From the Animal Legal Defense Fund:
Posted by Dana Campbell, ALDF Attorney on August 2nd, 2010
“We hold these truths to be self-evident” begins the famous line from the Declaration of Independence. I’ve got my own version: We hold these truths to be self-evident: that one and one is two, that the sky is blue, and that abused animals should not be returned to their abusers. Yet I must live in an enlightened animal law bubble to think the last concept to be self-evident, because plenty of others do not think it so obvious, or even consider the idea at all. What am I talking about? Judges and attorneys who see nothing wrong with returning animals back to defendants who plead guilty to animal cruelty or are convicted of it after a trial, thus putting the animals right back in harm’s way again, sometimes after having recovered in foster homes from their horrific ordeals.

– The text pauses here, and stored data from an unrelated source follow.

BUD13 HepG2
Homo sapiens, ENCODE eCLIP, as collected in the RBP Gene Set Collection v1.0

Content: genes whose RNA carries reproducible eCLIP peaks of the protein in the named cell line

Bound RNAs (1999):
A1CF, AAMP, AARS1, AARS2, ABAT, ABCA1, ABCA13, ABCA7, ABCB6, ABCC1, ABCC2, ABCC6, ABCC6P1, ABCD4, ABCF1, ABHD14A-ACY1, ABLIM1, ACAA1, ACACA, ACAD10, ACAD11, ACADVL, ACAP3, ACBD3, ACIN1,
ACLY, ACOX1, ACSF3, ACSL3, ACSL4, ACSS2, ACSS3, ACTB, ACTG1, ACTN1, ACTN4, ACY1, ADAR, ADIPOR2, ADISSP, ADRM1, ADSL, AEBP2, AEN, AFDN, AFF4, AGAP1, AGAP3, AGFG1, AGFG2,
AGRN, AGT, AHCY, AIFM2, AIMP1, AJUBA, AK3, AKAP1, AKAP17A, AKAP8, AKAP8L, AKR1A1, AKR1C3, AKT1, ALDH2, ALDH4A1, ALDOA, ALG3, ALYREF, AMBP, AMBRA1, AMD1, AMDHD2, AMPD2, AMT,
ANAPC5, ANGPTL8, ANKFY1, ANKHD1, ANKHD1-EIF4EBP3, ANKLE2, ANKRD10, ANKRD11, ANKRD13D, ANKRD17, ANKS1A, ANKZF1, ANP32B, AOPEP, AP1G1, AP1G2, AP2A2, AP3D1, APEH, APLP2, APOA2, APOB, APOC1, APOC3, APRT,
ARAP1, ARFGAP1, ARFGAP2, ARFGEF2, ARFIP2, ARGLU1, ARHGAP17, ARHGAP35, ARHGEF1, ARHGEF10L, ARHGEF16, ARHGEF17, ARHGEF28, ARHGEF40, ARHGEF7, ARID1A, ARID2, ARID3A, ARID4A, ARIH2, ARL16, ARL4D, ARL6IP4, ARMC5, ARMC6,
ARMH4, ARPC4, ARPC4-TTLL3, ARRB2, ARVCF, ASB1, ASGR1, ASGR2, ASL, ASMTL-AS1, ASPSCR1, ASXL1, ASXL2, ATAD2, ATAD2B, ATAD3B, ATF4, ATG16L1, ATG4B, ATL2, ATP13A1, ATP2A2, ATP5F1A, ATP5F1C, ATP5F1D,
ATP5MC3, ATP5ME, ATP6V0B, ATP7B, ATXN2, ATXN2L, AUP1, AVPI1, AXIN2, B4GALNT4, B4GALT5, BAG6, BAIAP2L2, BAX, BAZ1A, BAZ1B, BAZ2A, BBC3, BCAM, BCAR1, BCAR3-AS1, BCCIP, BCKDK, BCL2L2, BCL2L2-PABPN1,
BCL6, BCL9L, BCR, BHLHE40, BIRC6, BLTP2, BMP4, BMS1, BNIP3, BPIFB2, BRAT1, BRD2, BRD3, BRD4, BRD8, BRD9, BRPF3, BRWD1, BSDC1, BTAF1, BTBD19, BTF3, BUB1, BUD23, C19orf48P,
C1orf122, C2, C20orf96, C2orf42, C2orf72, CABIN1, CAD, CALCRL-AS1, CALD1, CALM2, CALM3, CAMK2N1, CAMKK2, CAMSAP3, CANX, CAPN10, CAPN15, CARD10, CARHSP1, CARS2, CASC3, CBFA2T2, CBX2, CBX4, CCAR1,
CCDC102B, CCDC142, CCDC183, CCDC47, CCDC50, CCDC93, CCN2, CCNB1IP1, CCNI, CCNL1, CCNL2, CCT2, CCT6A, CCT7, CD151, CD164, CDC23, CDC25B, CDC37, CDC42BPB, CDC45, CDC73, CDK1, CDK2, CDK5RAP3,
CDK6, CDK9, CDKN1A, CDKN1B, CDS2, CDT1, CEBPZ, CEMIP, CENPT, CENPV, CENPX, CEP170B, CEP250, CERS2, CERS4, CFAP298, CFAP298-TCP10L, CFLAR, CHASERR, CHCHD5, CHD1, CHD1L, CHD2, CHD4, CHD6,
CHD7, CHD8, CHDH, CHERP, CHKA, CHKB, CHKB-CPT1B, CHMP1A, CHMP4B, CHPF, CHRD, CHST15, CHTF18, CIAO1, CIAO2B, CIC, CIRBP, CISD3, CITED2, CIZ1, CKB, CLASP1, CLASRP, CLCN6, CLK1,
CLK2, CLK3, CLSTN3, CLTC, CLUH, CLUHP3, CMIP, CNN3, CNOT1, CNOT9, CNP, COASY, COG4, COG8, COL18A1, COL27A1, COL2A1, COL9A2, COL9A3, COQ8B, COX19, CP, CPAP, CPSF1, CPSF4,
CPSF7, CRACR2B, CREB3L2, CREBBP, CREBZF, CRELD1, CRIM1, CRKL, CROCCP2, CRYBB2P1, CSE1L, CSF3R, CSK, CSNK1D, CSNK1E, CSNK1G2, CSNK2A1, CSNK2B, CSRNP1, CTBP1, CTDSP1, CTDSP2, CTNNA1, CTNNB1, CTNNBL1,
CTSA, CTSB, CTSH, CTTN, CUL1, CUL4A, CWC25, CX3CL1, CYB5R3, CYBA, CYC1, CYFIP1, CYP27A1, CYP2W1, CYP4F12, CYP4F3, CYTH2, D2HGDH, DAB2IP, DAZAP1, DBI, DBNL, DCAF11, DCAF8, DCBLD1,
DCTN4, DCTN5, DDB1, DDB2, DDC, DDIT4, DDRGK1, DDX1, DDX17, DDX18, DDX21, DDX24, DDX27, DDX3X, DDX41, DDX42, DDX5, DDX54, DDX56, DECR2, DEF8, DENND4B, DENND5A, DESI1, DGAT1,
DGCR8, DGKD, DGKG, DHFR, DHPS, DHRS2, DHRS3, DHX15, DHX30, DHX38, DHX9, DIDO1, DIP2A, DIP2B, DKC1, DLC1, DLG1, DLG5, DLGAP4, DMTF1, DMWD, DNAAF5, DNAAF9, DNAJA2, DNAJA3,
DNAJB1, DNAJC11, DNAJC5, DNAJC7, DNM2, DNMT1, DNMT3A, DNPEP, DNTTIP1, DOCK5, DOK4, DOT1L, DPH1, DPH7, DPP3, DPP8, DPYSL2, DSP, DTYMK, DUS1L, DUSP1, DUSP6, DVL2, DVL3, DYNC1LI2,
DYNC2I2, E2F1, E2F3, E2F4, EARS2, ECD, ECHS1, ECI1, ECI2, ECPAS, EDC4, EDF1, EEF1A1, EEF1B2, EEF1D, EEF2K, EEIG1, EFNA1, EFTUD2, EGF, EGFL8, EGFR, EHMT1, EHMT2, EIF2B4,
EIF3B, EIF3G, EIF3I, EIF4A1, EIF4A2, EIF4B, EIF4G1, EIF5, EIF5A, EIF5B, EIF6, ELAC2, ELF1, ELL, ELL2, ELMO2, ELP1, ELP2, EMC9, EMILIN2, EML3, EML4, ENGASE, ENO1, ENO2,
ENTPD4, ENTPD5, ENTPD6, EP300, EP400, EPB41, EPB41L4A-AS1, EPHB4, EPN1, EPS8L2, EPS8L3, ERBB3, ERCC2, ERCC3, ERLIN2, ERO1A, ERRFI1, ESPL1, ESPN, ESRP2, ETF1, ETFB, ETS2, ETV5, EWSR1,
EXOC3L4, EXOC7, EXOSC2, EXOSC4, EZH2, F5, F7, FAAP100, FABP1, FADS1, FADS2, FAM135A, FAM169A, FANCA, FARP1, FARSA, FASN, FASTK, FASTKD4, FBRS, FBRSL1, FBXO17, FBXO2, FBXO22, FBXO31,
FBXO41, FBXW5, FDFT1, FDPS, FDXR, FGFR1, FGFR3, FGFR4, FGG, FHIP2B, FIP1L1, FKBP10, FKBP2, FLCN, FLNA, FLNB, FMNL2, FNBP4, FNDC3B, FNIP1, FOSL2, FOXA1, FOXN3, FOXP1, FOXP4,
FOXRED1, FPGS, FRAS1, FREM1, FSAF1, FTCD, FTH1, FTL, FXYD2, FXYD6-FXYD2, FZR1, G2E3, G3BP2, GADD45A, GADD45GIP1, GALE, GALT, GANAB, GAPDH, GAS5, GATAD1, GATC, GBA2, GCDH, GCKR,
GCN1, GDF15, GDI1, GFPT1, GGA2, GGA3, GGT7, GID8, GIGYF1, GIGYF2, GIPC1, GK, GLDC, GLUL, GLYCTK, GLYR1, GMDS, GMNN, GMPPA, GMPR2, GNB1, GNL3, GOLGA2, GOLGA3, GOSR2,
GPAA1, GPAM, GPATCH8, GPBP1L1, GPI, GPR35, GPS2, GPT2, GPX3, GPX4, GRAMD1A, GRB7, GREB1, GRHPR, GRSF1, GRTP1, GRWD1, GSE1, GSK3A, GSN, GSTO1, GTF3C1, GTF3C2, GTF3C5, GTPBP1,
GTPBP2, GTPBP3, GTPBP4, GTPBP6, GUCD1, GUK1, GUSBP11, H2AZ1, H3-3A, H3-3B, HACL2, HAUS4, HAUS5, HCFC1, HDAC1, HDAC10, HDAC2, HDAC3, HDAC5, HDAC6, HDGF, HDGFL2, HDHD3, HDLBP, HEATR3,
HECTD1, HELLS, HEPACAM, HERC2, HERC2P2, HERPUD1, HES1, HES4, HEXA, HGD, HGFAC, HGS, HHEX, HIF1AN, HJURP, HK2, HLA-C, HLF, HM13, HMGA1, HMGCR, HMGN1, HMGN2, HMGXB4, HNF1A,
HNF4A, HNRNPA1, HNRNPA2B1, HNRNPA3, HNRNPAB, HNRNPC, HNRNPF, HNRNPH1, HNRNPH3, HNRNPL, HNRNPU, HNRNPUL2, HNRNPUL2-BSCL2, HOXA3, HP1BP3, HPS1, HSD17B4, HSD17B7, HSP90AA1, HSP90AB2P, HSP90B1, HSPA8, HSPA9, HSPBP1, HSPD1,
HSPG2, HTT, HUWE1, HYAL1, HYAL2, HYOU1, IARS1, IBTK, ID1, ID2, ID3, IER3, IFT140, IGDCC3, IGF1R, IGF2, IGF2BP1, IGF2BP2, IGF2BP3, IGF2R, IGFBP1, IL17RB, IL1R1, IL4R, IL6ST,
ILF2, ILF3, ILKAP, IMP4, INAVA, INF2, INO80, INS-IGF2, INTS1, INTS10, INTS11, INTS15, INTS6, IPO4, IPO9, IQSEC1, IRAK1, IRAK2, IRF2BP2, IRF3, IRX3, ISCU, IST1, ITCH, ITFG2,
ITGA2, ITIH3, ITPA, ITPR2, ITPRID2, ITPRIPL1, IVD, IWS1, JAG1, JMJD8, JPT1, JTB, KANK1, KANSL1, KARS1, KAT2A, KAZALD1, KDM2A, KDM2B, KDM3A, KDM4C, KDM5A, KDM5C, KDM5D, KDM6B,
KDM7A, KEAP1, KHDC4, KHDRBS1, KHNYN, KIAA0319L, KIF13A, KIF18B, KIF1B, KIF1C, KIF22, KIF23, KIF5B, KIFC1, KIFC2, KLF10, KLF3, KLF6, KLHDC4, KLHL21, KMT2B, KMT2D, KNOP1, KPNB1, KRI1,
KRT18, KRT8, KSR1, KYAT1, L3MBTL1, LAMA5, LAMB1, LARP1, LARP4B, LAS1L, LCAT, LDHA, LDLR, LDOC1, LENG8, LGR4, LIG1, LIMD1, LIMK2, LIN28B, LIN54, LINC-PINT, LINC00910, LINC01348, LINC02754,
LMF2, LMO7, LONP1, LONRF3, LPCAT1, LPCAT4, LPIN2, LPIN3, LRBA, LRP1, LRP5, LRPAP1, LRPPRC, LRRC45, LRRC59, LRRC61, LRRC8D, LSS, LTAP1, LTBP3, LTBR, LUC7L, LUC7L3, LZTR1, LZTS2,
MACF1, MACROH2A1, MAFG, MAGED1, MALSU1, MAN2A2, MAN2C1, MANF, MAP2K3, MAP3K2, MAP4K3, MAPK12, MAPK14, MAPK8IP3, MARCKS, MARCKSL1, MARS1, MAST2, MAT1A, MAT2A, MATR3, MAU2, MAX, MBD1, MBD6,
MBTD1, MCF2L, MCL1, MCM3, MCM3AP, MCM4, MCM5, MCM7, MCM8, MCMBP, MCRIP2, MCTS2, MDH1, MED1, MED24, MED25, MED28, METTL22, METTL3, MGAT4B, MGAT5, MGRN1, MIA2, MIB2, MID1IP1,
MIDN, MIF, MINK1, MIR1292, MIR3064, MIR4517, MIR636, MIR6758, MIR6773, MIR6787, MIR6805, MIR6824, MIR6840, MIR6847, MIR7109, MIR7703, MIR877, MKNK2, MLEC, MLF2, MLLT10, MLLT6, MLX, MLXIPL, MMD,
MMS19, MOGAT3, MON1B, MOV10, MPHOSPH10, MPRIP, MRI1, MROH1, MRPL14, MRPL27, MRPL28, MRPL38, MRPL4, MRPL55, MRPS25, MRPS26, MRPS5, MRS2, MRTO4, MSMO1, MST1, MST1P2, MTA2, MTAP, MTDH,
MTG1, MTHFD1, MTHFD1L, MTMR4, MTR, MTSS1, MTSS2, MTTP, MTX2, MUS81, MVD, MXRA8, MYBL2, MYC, MYCBP2, MYH10, MYL6, MYL6B, MYO10, MYO18A, MYO19, MYO5C, MYPOP, NAB2, NACA,
NADK, NAGPA, NAP1L4, NAPB, NAPRT, NARF, NASP, NAXD, NBEAL2, NBPF1, NBPF11, NBR1, NCKAP1, NCLN, NCOA4, NCOA5, NCOR1, NCOR2, NCR3LG1, NDRG1, NDUFA10, NDUFA11, NDUFA13, NDUFAB1, NDUFAF8,
NDUFS1, NDUFS2, NDUFV2, NECAB3, NECAP2, NEDD4L, NEDD9, NELFCD, NELFE, NEMF, NEU4, NF1, NFAT5, NFATC2IP, NFIA, NFKBIA, NFKBIZ, NFRKB, NFYA, NFYC, NGDN, NGEF, NGLY1, NHERF1, NHSL1,
NIBAN2, NINL, NIP7, NIPSNAP1, NISCH, NKD1, NKTR, NME3, NMT1, NOB1, NOC2L, NOL11, NOL12, NOL4L, NOL6, NOL7, NOMO1, NONO, NOP16, NOP2, NOP56, NOP58, NOP9, NOTUM, NPAS2,
NPC1, NPDC1, NPEPL1, NPHP3-ACAD11, NPIPA1, NR0B2, NR1H3, NR2F2, NR6A1, NRBP1, NRF1, NSD2, NSFL1C, NSMF, NSUN2, NSUN5, NT5C3B, NUCLEOLIN, NUDC, NUDCD3, NUDT4, NUMA1, NUP188, NUP210, NUP85,
NUP98, OAF, OBSL1, OGFR, OGT, OPLAH, ORC6, OS9, OSBPL2, OSBPL9, OSGIN1, OTUB1, OTX1, OVCA2, OVOL2, P3H1, P3H3, P3H4, PABPC1L, PABPC4, PABPN1, PACSIN3, PAIP2, PANK2, PARP3,
PATZ1, PAWR, PAXX, PBRM1, PBX2, PCBP2, PCED1A, PCID2, PCK2, PCNA, PCNX3, PCSK6, PCYT2, PDAP1, PDF, PDIA4, PDIA5, PDK1, PDLIM7, PDRG1, PDXDC1, PDXDC2P, PDXDC2P-NPIPB14P, PEDS1, PEDS1-UBE2V1,
PEG3, PELP1, PEX10, PFAS, PFDN5, PFKFB4, PFKL, PFN1, PGAM1, PGAP6, PGF, PGK1, PGP, PHAF1, PHB2, PHC3, PHF1, PHF12, PHF14, PHF23, PHF5A, PHGDH, PHIP, PHKA2, PHKG2,
PHLDA1, PHLPP1, PHPT1, PHRF1, PHYHIPL, PHYKPL, PIAS4, PICALM, PIDD1, PIEZO1, PIGZ, PIK3R2, PIKFYVE, PILRB, PIM1, PIM3, PIP5K1A, PISD, PKD1, PKD1P2, PKD1P3, PKD1P5, PKD1P6, PKD1P6-NPIPP1, PKM,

In what I hope does not portend a trend, twice this year in separate New York counties (Erie and St. Lawrence) judges went so far as to order animals to be returned to their abuser before trial, and unbelievably, without even having a hearing on the matter! That’s right, no inquiry as to the basis for the criminal charges supporting the animal’s seizure from the abuser, even though the law provides for such in the form of a bond or forfeiture hearing. No effort made by the court to even ascertain whether the conditions had improved since the charges were filed and were now adequate to support the return of animals to their accused abuser. Such judicial arrogance is not only legally improper, it is shockingly inappropriate.
One way to combat this is to pass legislation taking away discretion to hand back abused animals, in the form of mandatory forfeiture of all animals upon conviction, and prohibiting convicted abusers from having contact with animals, as Oregon and several other states have done. ALDF has model laws that may be used as samples for legislation here.
Surely I am not the only one who thinks returning animals to their tormenters is self-evidently wrong?